Cisco has a vision for the so-called virtual data-center and is executing with products that automatically provision, manage and optimize virtualized environments, reports a story from Network World's New Data Center special issue. Cisco has been ramping up technology geared toward pulling together server, storage and network capacity needed to meet an application's demand. The approach is, not surprisingly, network centric, as opposed to server centric, or even (oh my!) having the application shoulder the burden of its performance itself. Still, the underlying premise makes sense. Since the network touches everything, perhaps it is the ideal place for the virtual environment to be orchestrated. The story says:
Cisco's vision has manifested itself thus far in its VFrame Data Center appliance.
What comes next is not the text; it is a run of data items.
Reactions with no subsystem in Leptospira interrogans serovar Lai str. 56601
Subsystem of KBase model GCF_000092565.1, a genome-scale metabolic model of Leptospira interrogans serovar Lai str. 56601. It holds 168 reactions and 180 genes.

1. FACOAL160(ISO) (rxn05250_c0), EC 6.2.1.3
   ATP + CoA + fa6 => PPi + AMP + fa6coa  (cytosol)
   Genes: LA_0106 and LB_093 and LA_2177 and LA_2309

2. isohexadecanoyl-glycerol-3-phosphate O-acyltransferase (rxn10210_c0), EC 2.3.1.15
   Glycerol-3-phosphate + fa6coa => CoA + 1-isohexadecanoyl-sn-glycerol 3-phosphate  (cytosol)
   Genes: LA_4264 or (LA_1304 and LA_1264)

3. anteisoheptadecanoyl-lipoteichoic acid synthesis (n=24), linked, N-acetylglucosamine substituted (rxn10311_c0), EC 2.7.8.-
   24 UDP-N-acetylglucosamine + Anteisoheptadecanoyllipoteichoic acid (n=24), linked, unsubstituted <=> 24 UDP + Anteisoheptadecanoyllipoteichoic acid (n=24), linked, N-acetyl-D-glucosamine  (cytosol)
   Genes: LA_3307

4. citrate hydroxymutase (rxn00973_c0), EC 4.2.1.3
   Citrate <=> Isocitrate  (cytosol)
   Genes: LB_327
   KEGG R01324

5. DNA replication (rxn13783_c0)
   => DNA replication  (cytosol)
   Genes: LA_1676 and LA_0258 and LA_0001 and LA_2231 and LA_4361 and LA_1721 and LA_4194 and LA_1255 and LA_2398 and LA_0006 and LA_1309 and LA_0984 and LA_2317 and LA_0002 and LA_4331 and LA_4193 and LA_1254 and LA_4119 and LA_3645 and LA_0005

6. GramNegativeBiomass auto biomass (bio1_biomass)
   35.5403 H2O + 40.1102 ATP + 0.00309647 NAD + 0.00309647 NADP + 0.00309647 CoA + 0.00309647 FAD + 0.00309647 Pyridoxal phosphate + 0.00309647 S-Adenosyl-L-methionine + 0.219088 L-Glutamate + 0.00309647 Heme + 0.00309647 Mn2+ + 0.50987 Glycine + 0.00309647 Zn2+ + 0.427934 L-Alanine + 0.135407 GTP + 0.285438 L-Lysine + 0.200831 L-Aspartate + 0.00309647 GSH + 0.00309647 Sulfate + 0.246697 L-Arginine + 0.0841036 CTP + 0.219088 L-Glutamine + 0.179456 L-Serine + 0.00309647 TPP + 0.00309647 Cu2+ + 0.127801 L-Methionine + 0.0908319 UTP + 0.00309647 Ca2+ + 0.0472019 L-Tryptophan + 0.154519 L-Phenylalanine + 0.120677 L-Tyrosine + 0.0761465 L-Cysteine + 0.00309647 Tetrahydrofolate + 0.00309647 Cl- + 0.375389 L-Leucine + 0.0208301 dATP + 0.00309647 Putrescine + 0.0792636 L-Histidine + 0.184355 L-Proline + 0.200831 L-Asparagine + 0.00309647 Co2+ + 0.352233 L-Valine + 0.211073 L-Threonine + 0.00309647 Calomide + 0.00309647 10-Formyltetrahydrofolate + 0.00309647 K+ + 0.00309647 Riboflavin + 0.0112162 dGTP + 0.00309647 Mg + 0.00309647 Spermidine + 0.241799 L-Isoleucine + 0.00309647 5-Methyltetrahydrofolate + 0.0112162 dCTP + 0.0208301 TTP + 0.00309647 Siroheme + 0.0250106 Bactoprenyl diphosphate + 0.00309647 Fe2+ + 0.00309647 fe3 + 0.00309647 ACP + 0.00309647 2-Demethylmenaquinone 8 + 0.0250106 core oligosaccharide lipid A + 0.00309647 Menaquinone 8 + 0.010648 phosphatidylethanolamine dioctadecanoyl + 0.010648 Phosphatidylglycerol dioctadecanoyl + 0.00309647 Ubiquinone-8 + 0.0250106 Peptidoglycan polymer (n subunits) + 0.010648 Diisoheptadecanoylphosphatidylethanolamine + 0.010648 Dianteisoheptadecanoylphosphatidylethanolamine + 0.010648 Diisoheptadecanoylphosphatidylglycerol + 0.010648 Dianteisoheptadecanoylphosphatidylglycerol + 0.010648 Stearoylcardiolipin (B. subtilis) + 0.010648 Isoheptadecanoylcardiolipin (B. subtilis) + 0.010648 Anteisoheptadecanoylcardiolipin (B. subtilis) + Protein biosynthesis + DNA replication + RNA transcription => 40 ADP + 39.9969 Phosphate + 0.484611 PPi + 40 H+ + 0.00309647 Dimethylbenzimidazole + 0.00309647 Cobinamide + Biomass + 0.00309647 apo-ACP + 0.0250106 Peptidoglycan polymer (n-1 subunits)  (cytosol)

7. Peptidoglycan subunit synthesis (rxn10199_c0)
   Undecaprenyl-diphospho-N-acetylmuramoyl--N-acetylglucosamine-L-ala-D-glu-meso-2-6-diaminopimeloyl-D-ala-D-ala + Peptidoglycan polymer (n-1 subunits) <=> Bactoprenyl diphosphate + Peptidoglycan polymer (n subunits)  (cytosol)
   Genes: LA_2187 and LA_1221 and LA_1045 and LA_3692 and LA_1009 and LA_4017

8. rxn12008 (rxn12008_c0), EC 2.5.1.-
   Isopentenyldiphosphate + all-trans-Heptaprenyl diphosphate => PPi + H+ + Farnesylfarnesylgeraniol  (cytosol)
   Genes: LA_3216
   KEGG R05611

9. aminopeptidase (rxn12637_c0), EC 3.4.13.18
   H2O + gly-asp-L <=> Glycine + L-Aspartate  (cytosol)
   Genes: LA_2457 or LA_3441

10. Gly-Phe aminopeptidase (rxn12846_c0), EC 3.4.11.2
   H2O + Gly-Phe <=> Glycine + L-Phenylalanine  (cytosol)
   Genes: LA_2457 or LA_3441

11. aminopeptidase (rxn12641_c0), EC 3.4.13.18
   H2O + L-alanylglycine <=> Glycine + L-Alanine  (cytosol)
   Genes: LA_2457 or LA_3441

12. Gly-Try aminopeptidase (rxn12847_c0), EC 3.4.11.2
   H2O + Gly-Tyr <=> Glycine + L-Tyrosine  (cytosol)
   Genes: LA_2457 or LA_3441

13. aminopeptidase (rxn12646_c0), EC 3.4.13.18
   H2O + Gly-Gln <=> Glycine + L-Glutamine  (cytosol)
   Genes: LA_2457 or LA_3441

14. Gly-Cys aminopeptidase (rxn12844_c0), EC 3.4.11.2
   H2O + Gly-Cys <=> Glycine + L-Cysteine  (cytosol)
   Genes: LA_2457 or LA_3441

15. methionyl aminopeptidase (rxn12634_c0)
   H2O + gly-glu-L <=> L-Glutamate + Glycine  (cytosol)
   Genes: LA_2457 or LA_3441

16. 10-Formyltetrahydrofolate:L-glutamate ligase (ADP-forming) (rxn01210_c0), EC 6.3.2.12, 6.3.2.17
   ATP + L-Glutamate + 10-Formyltetrahydrofolate => ADP + Phosphate + H+ + 10-Formyl-THF-L-glutamate  (cytosol)
   Genes: LA_0637
   KEGG R01654

17. methionyl aminopeptidase (rxn12640_c0)
   H2O + ala-L-glu-L <=> L-Glutamate + L-Alanine  (cytosol)
   Genes: LA_2457 or LA_3441

18. 4-Hydroxy-L-glutamate:2-oxoglutarate aminotransferase (rxn02339_c0), EC 2.6.1.23
   2-Oxoglutarate + 4-Hydroxy-L-glutamate <=> L-Glutamate + 4-Hydroxy-2-oxoglutarate  (cytosol)
   Genes: LA_1655 and LA_3052 and LA_2130 and LA_2156 and LA_1293
   KEGG R03266

19. gamma-glutamyltranspeptidase family protein (rxn02792_c0), EC 2.3.2.2
   L-Glutamate + H+ + L-3-Cyanoalanine => H2O + CO2 + gamma-Glutamyl-3-aminopropiononitrile  (cytosol)
   Genes: LA_2105

20. methionyl aminopeptidase (rxn12644_c0)
   H2O + ala-L-Thr-L <=> L-Alanine + L-Threonine  (cytosol)
   Genes: LA_2457 or LA_3441

21. aminopeptidase (rxn12639_c0), EC 3.4.13.18
   H2O + Ala-Gln <=> L-Alanine + L-Glutamine  (cytosol)
   Genes: LA_2457 or LA_3441

22. aminopeptidase (rxn12633_c0), EC 3.4.13.18
   H2O + ala-L-asp-L <=> L-Alanine + L-Aspartate  (cytosol)
   Genes: LA_2457 or LA_3441

23. aminopeptidase (rxn12642_c0), EC 3.4.13.18
   H2O + Ala-His <=> L-Alanine + L-Histidine  (cytosol)
   Genes: LA_2457 or LA_3441

24. methionyl aminopeptidase (rxn12636_c0)
   H2O + H+ + met-L-ala-L <=> L-Alanine + L-Methionine  (cytosol)
   Genes: LA_2457 or LA_3441

25. aminopeptidase (rxn12635_c0), EC 3.4.13.18
   H2O + Gly-Met <=> Glycine + L-Methionine  (cytosol)
   Genes: LA_2457 or LA_3441

26. Gly-Leu aminopeptidase (rxn12845_c0), EC 3.4.11.2
   H2O + Gly-Leu <=> Glycine + L-Leucine  (cytosol)
   Genes: LA_2457 or LA_3441

27. methionyl aminopeptidase (rxn12645_c0)
   H2O + gly-asn-L <=> Glycine + L-Asparagine  (cytosol)
   Genes: LA_2457 or LA_3441

28. isohexadecanoyl-phosphatidate cytidylyltransferase (rxn10225_c0), EC 2.7.7.41
   CTP + 1,2-diisohexadecanoyl-sn-glycerol 3-phosphate <=> PPi + H+ + CDP-1,2-diisohexadecanoylglycerol  (cytosol)
   Genes: LA_3293

29. isohexadecanoyl-CDPdiacylglycerol-serine O-phosphatidyltransferase (rxn10231_c0), EC 2.7.8.8
   L-Serine + CDP-1,2-diisohexadecanoylglycerol => CMP + 2 H+ + Diisohexadecanoylphosphatidylserine  (cytosol)
   Genes: LA_1451

30. isohexadecanoyl-CDPdiacylglycerol:sn-glycerol-3-phosphate 3-phosphatidyltransferase (rxn10264_c0), EC 2.7.8.5
   Glycerol-3-phosphate + CDP-1,2-diisohexadecanoylglycerol <=> CMP + Diisohexadecanoylphosphatidylglycerophosphate  (cytosol)
   Genes: LA_1139 and LA_2001

31. 8-methyl-3-oxo-nonanoyl-ACP:NADP+ oxidoreductase (rxn05418_c0), EC 1.1.1.0
   NADPH + H+ + 8-methyl-3-oxo-nonanoyl-ACP <=> NADP + 8-methyl-3-hydroxy-nonanoyl-ACP  (cytosol)
   Genes: LA_2909 and LB_082 and LA_0020 and LA_1427 and LB_291 and LA_2908

32. palmitoyl-lipoteichoic acid synthesis (n=24), linked, N-acetylglucosamine substituted (rxn10307_c0), EC 2.7.8.-
   24 UDP-N-acetylglucosamine + Palmitoyllipoteichoic acid (n=24), linked, unsubstituted <=> 24 UDP + Palmitoyllipoteichoic acid (n=24), linked, N-acetyl-D-glucosamine  (cytosol)
   Genes: LA_3307

33. methionyl aminopeptidase (rxn12638_c0)
   H2O + gly-pro-L => Glycine + L-Proline  (cytosol)
   Genes: LA_2457 or LA_3441
GCA_013393365.1 (dienerlab/2026_strain_course): L-valine degradation III (oxidative Stickland reaction)
Organism: an organism or community that the file does not name
3 reactions and 1 gene.

reaction | equation | compartment | EC | gene rule | PMID
rxn00806_c0: L-Leucine:2-oxoglutarate aminotransferase | 2-Oxoglutarate + L-Leucine <=> L-Glutamate + 4MOP | cytosol | 2.6.1.42 | AP022321_1_1069 | -
rxn00903_c0: L-Valine:2-oxoglutarate aminotransferase | 2-Oxoglutarate + L-Valine <=> L-Glutamate + 3-Methyl-2-oxobutanoate | cytosol | 2.6.1.42 | AP022321_1_1069 | -
rxn01575_c0: L-Isoleucine:2-oxoglutarate aminotransferase | 2-Oxoglutarate + L-Isoleucine <=> L-Glutamate + 3MOP | cytosol | 2.6.1.42 | AP022321_1_1069 | -
Transport, Outer Membrane in an organism or community that the file does not name
Subsystem of A1R12 (sirno/misosoup), a genome-scale metabolic model of an organism or community that the file does not name. It holds 29 reactions and 9 genes.
The model file names no subsystems; reactions are grouped by the subsystem or pathway that their identifiers have in BiGG, VMH, KEGG or MetaCyc.

1. 3-methylbutanoic acid transport via diffusion (extracellular to periplasm)
   3-Methylbutanoic acid [extracellular space] <-> 3-Methylbutanoic acid [periplasm]
   Genes: SEED_fig_6666666_304712_peg_711

2. 4-hydroxybenzaldehyde transport via diffusion (extracellular to periplasm)
   4-Hydroxybenzaldehyde [extracellular space] <-> 4-Hydroxybenzaldehyde [periplasm]
   Genes: SEED_fig_6666666_304712_peg_711

3. 4-Hydroxybenzoate transport (extracellular)
   4-Hydroxybenzoate [extracellular space] <-> 4-Hydroxybenzoate [periplasm]
   Genes: SEED_fig_6666666_304712_peg_711

4. Arsenate transporter (extracellular to periplasm)
   Arsenate [extracellular space] <-> Arsenate [periplasm]
   Genes: SEED_fig_6666666_304712_peg_711

5. Butanol transport via diffusion (extracellular to periplasm)
   Butanol [extracellular space] <-> Butanol [periplasm]
   Genes: SEED_fig_6666666_304712_peg_711

6. Benzaldehyde transport via diffusion (Extra-organism to periplasm)
   Benzaldehyde [periplasm] <-> Benzaldehyde [extracellular space]
   Genes: SEED_fig_6666666_304712_peg_711

7. Chloramphenicol transport via TolC system
   Chloramphenicol [periplasm] + H+ [periplasm] -> H+ [cytosol] + Chloramphenicol [extracellular space]
   Genes: (SEED_fig_6666666_304712_peg_1255 and SEED_fig_6666666_304712_peg_2741) or (SEED_fig_6666666_304712_peg_1256 and SEED_fig_6666666_304712_peg_2741) or (SEED_fig_6666666_304712_peg_1255 and SEED_fig_6666666_304712_peg_1256 and SEED_fig_6666666_304712_peg_2741)

8. Cromate transport via diffusion (extracellular to periplasm)
   Chromate [extracellular space] <-> Chromate [periplasm]
   Genes: SEED_fig_6666666_304712_peg_711

9. Doxorubicin transport via TolC system
   Doxorubicin [periplasm] + H+ [periplasm] -> H+ [cytosol] + Doxorubicin [extracellular space]
   Genes: (SEED_fig_6666666_304712_peg_1255 and SEED_fig_6666666_304712_peg_2741) or (SEED_fig_6666666_304712_peg_1256 and SEED_fig_6666666_304712_peg_2741) or (SEED_fig_6666666_304712_peg_1255 and SEED_fig_6666666_304712_peg_1256 and SEED_fig_6666666_304712_peg_2741)

10. Fe-enterobactin transport via ton system (extracellular)
   Fe-enterobactin [extracellular space] + H+ [periplasm] -> H+ [cytosol] + Fe-enterobactin [periplasm]
   Genes: SEED_fig_6666666_304712_peg_305 or (SEED_fig_6666666_304712_peg_1735 and SEED_fig_6666666_304712_peg_305) or (SEED_fig_6666666_304712_peg_1735 and SEED_fig_6666666_304712_peg_305 and SEED_fig_6666666_304712_peg_306)

11. Fusidic acid transport via TolC system
   Fusidic acid [periplasm] + H+ [periplasm] -> H+ [cytosol] + Fusidic acid [extracellular space]
   Genes: (SEED_fig_6666666_304712_peg_1255 and SEED_fig_6666666_304712_peg_2741) or (SEED_fig_6666666_304712_peg_1256 and SEED_fig_6666666_304712_peg_2741) or (SEED_fig_6666666_304712_peg_1255 and SEED_fig_6666666_304712_peg_1256 and SEED_fig_6666666_304712_peg_2741)

12. Guanine transport via diffusion (extracellular to periplasm)
   Guanine [extracellular space] <-> Guanine [periplasm]
   Genes: SEED_fig_6666666_304712_peg_711

13. Bicarbonate transport via diffusion (extracellular to periplasm)
   Bicarbonate [extracellular space] <-> Bicarbonate [periplasm]

14. 4-hydroxyphenylacetate transport via diffusion (extracellular to periplasm)
   4-Hydroxyphenylacetate [extracellular space] <-> 4-Hydroxyphenylacetate [periplasm]

15. Isobutyrate transport via diffusion (extracellular to periplasm)
   Isobutyrate [extracellular space] <-> Isobutyrate [periplasm]
   Genes: SEED_fig_6666666_304712_peg_711

16. L-cysteate transport via ABC system  (extracellular to periplasm)
   L-Cysteate [extracellular space] <-> L-Cysteate [periplasm]
   Genes: SEED_fig_6666666_304712_peg_711

17. Maltohexaose transport via diffusion (extracellular to periplasm) irreversible
   Maltohexaose [extracellular space] -> Maltohexaose [periplasm]

18. MaltoseMaltotriose transport via diffusion (extracellular to periplasm) irreversible
   Maltose [extracellular space] -> Maltose [periplasm]

19. Minocycline transport via TolC system
   H+ [periplasm] + Minocycline [periplasm] -> H+ [cytosol] + Minocycline [extracellular space]
   Genes: (SEED_fig_6666666_304712_peg_1255 and SEED_fig_6666666_304712_peg_2741) or (SEED_fig_6666666_304712_peg_1256 and SEED_fig_6666666_304712_peg_2741) or (SEED_fig_6666666_304712_peg_1255 and SEED_fig_6666666_304712_peg_1256 and SEED_fig_6666666_304712_peg_2741)

20. Nitrogen exchange, diffusion (extra-organism to periplasm)
   Nitrogen [extracellular space] <-> Nitrogen [periplasm]
   Genes: SEED_fig_6666666_304712_peg_711

21. Oxalate:Formate antiporter (extracellular to periplasm)
   Oxalate [extracellular space] <-> Oxalate [periplasm]
   Genes: SEED_fig_6666666_304712_peg_711

22. Protoheme transport irreversible out via diffusion (periplasm to extracellular)
   Protoheme [periplasm] -> Protoheme [extracellular space]

23. Salmochelin S4 Fe III transport via ton system extracellular
   H+ [periplasm] + Salmochelin-S4-Fe-III [extracellular space] -> H+ [cytosol] + Salmochelin-S4-Fe-III [periplasm]
   Genes: SEED_fig_6666666_304712_peg_1735 or (SEED_fig_6666666_304712_peg_1735 and SEED_fig_6666666_304712_peg_305) or (SEED_fig_6666666_304712_peg_305 and SEED_fig_6666666_304712_peg_351) or (SEED_fig_6666666_304712_peg_1735 and SEED_fig_6666666_304712_peg_305 and SEED_fig_6666666_304712_peg_306) or (SEED_fig_6666666_304712_peg_305 and SEED_fig_6666666_304712_peg_306 and SEED_fig_6666666_304712_peg_351) or (SEED_fig_6666666_304712_peg_305 and SEED_fig_6666666_304712_peg_306 and SEED_fig_6666666_304712_peg_833)

24. Toluene  outer membrane porin transport
   Toluene [extracellular space] <-> Toluene [periplasm]
   Genes: SEED_fig_6666666_304712_peg_711

25. Tetracycline transport via TolC system
   H+ [periplasm] + Tetracycline [periplasm] -> H+ [cytosol] + Tetracycline [extracellular space]
   Genes: (SEED_fig_6666666_304712_peg_1255 and SEED_fig_6666666_304712_peg_2741) or (SEED_fig_6666666_304712_peg_1256 and SEED_fig_6666666_304712_peg_2741) or (SEED_fig_6666666_304712_peg_1255 and SEED_fig_6666666_304712_peg_1256 and SEED_fig_6666666_304712_peg_2741)

26. Novobiocin transport via diffusion (extracellular to periplasm)
   Novobiocin [extracellular space] <-> Novobiocin [periplasm]
   Genes: spontaneous

27. Novobiocin transport via TolC system
   H+ [periplasm] + Novobiocin [periplasm] -> H+ [cytosol] + Novobiocin [extracellular space]
   Genes: (SEED_fig_6666666_304712_peg_1255 and SEED_fig_6666666_304712_peg_2741) or (SEED_fig_6666666_304712_peg_1256 and SEED_fig_6666666_304712_peg_2741) or (SEED_fig_6666666_304712_peg_1255 and SEED_fig_6666666_304712_peg_1256 and SEED_fig_6666666_304712_peg_2741)

28. Rifampin transport via diffusion (extracellular to periplasm)
   Rifampin [extracellular space] <-> Rifampin [periplasm]
   Genes: spontaneous

29. Rifampin transport via TolC system
   H+ [periplasm] + Rifampin [periplasm] -> H+ [cytosol] + Rifampin [extracellular space]
   Genes: (SEED_fig_6666666_304712_peg_1255 and SEED_fig_6666666_304712_peg_2741) or (SEED_fig_6666666_304712_peg_1256 and SEED_fig_6666666_304712_peg_2741) or (SEED_fig_6666666_304712_peg_1255 and SEED_fig_6666666_304712_peg_1256 and SEED_fig_6666666_304712_peg_2741)

Genes: SEED_fig_6666666_304712_peg_711, SEED_fig_6666666_304712_peg_1255, SEED_fig_6666666_304712_peg_2741, SEED_fig_6666666_304712_peg_1256, SEED_fig_6666666_304712_peg_305, SEED_fig_6666666_304712_peg_1735, SEED_fig_6666666_304712_peg_306, SEED_fig_6666666_304712_peg_351, SEED_fig_6666666_304712_peg_833
## Reaction sequence 27
(1) Geranylgeranyl diphosphate <=> Prephytoene diphosphate. 2 Geranylgeranyl diphosphate <=> Diphosphate + Prephytoene diphosphate (R02065, EC 2.5.1.32). Catalysed by 15-cis-phytoene synthase: ABA45_13175.
(2) Prephytoene diphosphate <=> 15-cis-Phytoene. Prephytoene diphosphate <=> Diphosphate + 15-cis-Phytoene (R04218, EC 2.5.1.32). Catalysed by 15-cis-phytoene synthase: ABA45_13175.
(3) 15-cis-Phytoene <=> 15,9'-dicis-Phytofluene. Reaction R09653. No gene of this genome is placed on this step.
(4) 15,9'-dicis-Phytofluene <=> 9,15,9'-tricis-zeta-Carotene. Reaction R09654. No gene of this genome is placed on this step.
(5) 9,15,9'-tricis-zeta-Carotene <=> 9,9'-dicis-zeta-Carotene. Reaction R09655. No gene of this genome is placed on this step.
(6) 9,9'-dicis-zeta-Carotene <=> 7,9,9'-tricis-Neurosporene. Reaction R09656. No gene of this genome is placed on this step.
(7) 7,9,9'-tricis-Neurosporene <=> 7,9,7',9'-tetracis-Lycopene. Reaction R09658. No gene of this genome is placed on this step.
(8) 7,9,7',9'-tetracis-Lycopene <=> Lycopene. Reaction R07512. No gene of this genome is placed on this step.
(9) From the product of step 2: 15-cis-Phytoene <=> all-trans-Phytofluene. 15-cis-Phytoene + Acceptor <=> all-trans-Phytofluene + Reduced acceptor (R09692, EC 1.3.99.28, 1.3.99.29, 1.3.99.31). Catalysed by phytoene desaturase: ABA45_13180.
(10) all-trans-Phytofluene <=> all-trans-zeta-Carotene. all-trans-Phytofluene + Acceptor <=> all-trans-zeta-Carotene + Reduced acceptor (R04787, EC 1.3.99.28, 1.3.99.29, 1.3.99.31). Catalysed by phytoene desaturase: ABA45_13180.
(11) all-trans-zeta-Carotene <=> all-trans-Neurosporene. all-trans-zeta-Carotene + Reduced acceptor + Oxygen <=> all-trans-Neurosporene + 2 H2O + Acceptor (R04798, EC 1.3.99.26, 1.3.99.28, 1.3.99.31). Catalysed by phytoene desaturase: ABA45_13180.
(12) all-trans-Neurosporene <=> Lycopene. all-trans-Neurosporene + Reduced acceptor + Oxygen <=> Lycopene + Acceptor + 2 H2O (R04800, EC 1.3.99.26, 1.3.99.31). Catalysed by phytoene desaturase: ABA45_13180.

## Reaction sequence 28
(1) UDP <=> dUDP. Reaction R02018 (ABA45_07765, ABA45_17885, ABA45_17880), as in step 7 of reaction sequence 14.
(2) dUDP <=> dUTP. Reaction R02331 (ABA45_08010), as in step 8 of reaction sequence 14.
(3) dUTP <=> dUMP. dUTP + H2O <=> dUMP + Diphosphate (R02100, EC 3.6.1.23). Catalysed by dUTP diphosphatase: ABA45_16690.
(4) dUMP <=> dTMP. dUMP + 5,10-Methylenetetrahydrofolate <=> Dihydrofolate + dTMP (R02101, EC 2.1.1.45). Catalysed by thymidylate synthase: ABA45_04155.
(5) dTMP <=> dTDP. ATP + dTMP <=> ADP + dTDP (R02094, EC 2.7.4.9). Catalysed by dTMP kinase: ABA45_11560.
(6) dTDP <=> dTTP. ATP + dTDP <=> ADP + dTTP (R02093, EC 2.7.4.6). Catalysed by nucleoside-diphosphate kinase: ABA45_08010.

## Reaction sequence 29
(1) IMP <=> Xanthosine 5'-phosphate. IMP + NAD+ + H2O <=> Xanthosine 5'-phosphate + NADH + H+ (R01130, EC 1.1.1.205). Catalysed by IMP dehydrogenase: ABA45_10995.
(2) Xanthosine 5'-phosphate <=> GMP. ATP + Xanthosine 5'-phosphate + Ammonia <=> AMP + Diphosphate + GMP (R01230, EC 6.3.5.2). Catalysed by GMP synthase (glutamine-hydrolysing): guaA (ABA45_10990). Alternatively: ATP + Xanthosine 5'-phosphate + L-Glutamine + H2O <=> AMP + Diphosphate + GMP + L-Glutamate (R01231, EC 6.3.5.2). Catalysed by GMP synthase (glutamine-hydrolysing): guaA.
(3) GMP <=> GDP. ATP + GMP <=> ADP + GDP (R00332, EC 2.7.4.8). Catalysed by guanylate kinase: ABA45_02860.
(4) GDP <=> GTP. ATP + GDP <=> ADP + GTP (R00330, EC 2.7.4.6). Catalysed by nucleoside-diphosphate kinase: ABA45_08010.

## Reaction sequence 30
(1) UMP <=> UDP. ATP + UMP <=> ADP + UDP (R00158, EC 2.7.4.22). Catalysed by uridylate kinase: ABA45_06020.
(2) UDP <=> UTP. ATP + UDP <=> ADP + UTP (R00156, EC 2.7.4.6). Catalysed by nucleoside-diphosphate kinase: ABA45_08010.
(3) UTP <=> CTP. ATP + UTP + Ammonia <=> ADP + Orthophosphate + CTP (R00571, EC 6.3.4.2). Catalysed by CTP synthase: pyrG (ABA45_06670). Alternatively: ATP + UTP + L-Glutamine + H2O <=> ADP + Orthophosphate + CTP + L-Glutamate (R00573, EC 6.3.4.2). Catalysed by CTP synthase: pyrG.
(4) CTP <=> CDP. ATP + CDP <=> ADP + CTP (R00570, EC 2.7.4.6). Catalysed by nucleoside-diphosphate kinase: ABA45_08010.

## Reaction sequence 31
(1) D-Fructose 6-phosphate + D-Glyceraldehyde 3-phosphate <=> D-Erythrose 4-phosphate + D-Xylulose 5-phosphate (R01067, EC 2.2.1.1). Catalysed by transketolase: ABA45_14685.
(2) D-Erythrose 4-phosphate + D-Fructose 6-phosphate <=> Sedoheptulose 7-phosphate + D-Glyceraldehyde 3-phosphate. Sedoheptulose 7-phosphate + D-Glyceraldehyde 3-phosphate <=> D-Erythrose 4-phosphate + D-Fructose 6-phosphate (R08575, EC 2.2.1.2). Catalysed by transaldolase: ABA45_05535.
(3) Sedoheptulose 7-phosphate + D-Glyceraldehyde 3-phosphate <=> D-Ribose 5-phosphate + D-Xylulose 5-phosphate (R01641, EC 2.2.1.1). Catalysed by transketolase: ABA45_14685.
(4) D-Xylulose 5-phosphate <=> D-Ribulose 5-phosphate. D-Ribulose 5-phosphate <=> D-Xylulose 5-phosphate (R01529, EC 5.1.3.1). Catalysed by ribulose-phosphate 3-epimerase: ABA45_16585.
(5) D-Ribulose 5-phosphate <=> D-Ribose 5-phosphate. D-Ribose 5-phosphate <=> D-Ribulose 5-phosphate (R01056, EC 5.3.1.6). Catalysed by ribose 5-phosphate isomerase A: ABA45_16360.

With the appliance, an enterprise could make many server resources appear as one large, virtual pool and stitch together the needed components to deliver a service across a virtual infrastructure. ... VFrame is an ambitious effort to reduce the complexity associated with provisioning and configuring virtual servers by leveraging a model-based paradigm and virtualizing the I/O interfaces," says Cameron Haight, research vice president at Gartner. "It's too early to tell if the VFrame approach is the right way to go or not, but the need for something like this, which automates configuration-related activities across dependent infrastructure-technology elements, is pretty clear," he says.
Have you played with VFrame yet? If so, what do you think of it?